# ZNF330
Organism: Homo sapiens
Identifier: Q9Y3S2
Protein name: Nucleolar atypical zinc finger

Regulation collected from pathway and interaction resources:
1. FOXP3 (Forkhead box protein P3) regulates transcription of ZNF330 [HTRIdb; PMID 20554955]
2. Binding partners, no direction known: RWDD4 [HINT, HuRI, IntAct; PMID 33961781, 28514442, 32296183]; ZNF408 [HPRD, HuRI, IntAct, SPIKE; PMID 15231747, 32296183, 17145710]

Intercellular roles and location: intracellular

--

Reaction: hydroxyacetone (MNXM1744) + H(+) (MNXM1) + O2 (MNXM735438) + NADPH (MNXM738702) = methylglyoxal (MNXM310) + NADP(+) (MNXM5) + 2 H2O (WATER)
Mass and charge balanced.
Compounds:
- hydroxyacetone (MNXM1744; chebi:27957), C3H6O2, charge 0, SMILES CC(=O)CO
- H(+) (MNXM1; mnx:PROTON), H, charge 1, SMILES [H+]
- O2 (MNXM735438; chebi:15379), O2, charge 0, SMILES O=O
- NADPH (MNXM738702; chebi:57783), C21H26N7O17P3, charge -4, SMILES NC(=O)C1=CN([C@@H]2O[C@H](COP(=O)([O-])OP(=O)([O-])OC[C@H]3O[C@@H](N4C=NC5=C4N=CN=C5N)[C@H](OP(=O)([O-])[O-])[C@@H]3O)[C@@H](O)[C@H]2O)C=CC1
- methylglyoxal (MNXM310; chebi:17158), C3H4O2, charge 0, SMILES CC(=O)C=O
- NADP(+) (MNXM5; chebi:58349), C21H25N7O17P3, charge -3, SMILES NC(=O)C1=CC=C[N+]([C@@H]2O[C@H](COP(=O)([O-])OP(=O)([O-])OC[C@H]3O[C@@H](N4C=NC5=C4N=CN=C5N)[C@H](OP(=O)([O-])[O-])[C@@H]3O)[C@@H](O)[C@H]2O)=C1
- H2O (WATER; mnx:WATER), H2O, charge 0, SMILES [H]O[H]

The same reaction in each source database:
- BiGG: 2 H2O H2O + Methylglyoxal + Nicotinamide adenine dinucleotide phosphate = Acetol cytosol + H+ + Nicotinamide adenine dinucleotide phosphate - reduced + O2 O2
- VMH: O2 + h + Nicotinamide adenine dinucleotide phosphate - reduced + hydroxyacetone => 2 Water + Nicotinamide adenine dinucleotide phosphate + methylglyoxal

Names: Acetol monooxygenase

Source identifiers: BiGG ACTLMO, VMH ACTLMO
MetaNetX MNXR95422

• [Work to be completed] Go through the entries. Report every line that contains the word "NADPH".

• [Task response]
Reaction: hydroxyacetone (MNXM1744) + H(+) (MNXM1) + O2 (MNXM735438) + NADPH (MNXM738702) = methylglyoxal (MNXM310) + NADP(+) (MNXM5) + 2 H2O (WATER)
- NADPH (MNXM738702; chebi:57783), C21H26N7O17P3, charge -4, SMILES NC(=O)C1=CN([C@@H]2O[C@H](COP(=O)([O-])OP(=O)([O-])OC[C@H]3O[C@@H](N4C=NC5=C4N=CN=C5N)[C@H](OP(=O)([O-])[O-])[C@@H]3O)[C@@H](O)[C@H]2O)C=CC1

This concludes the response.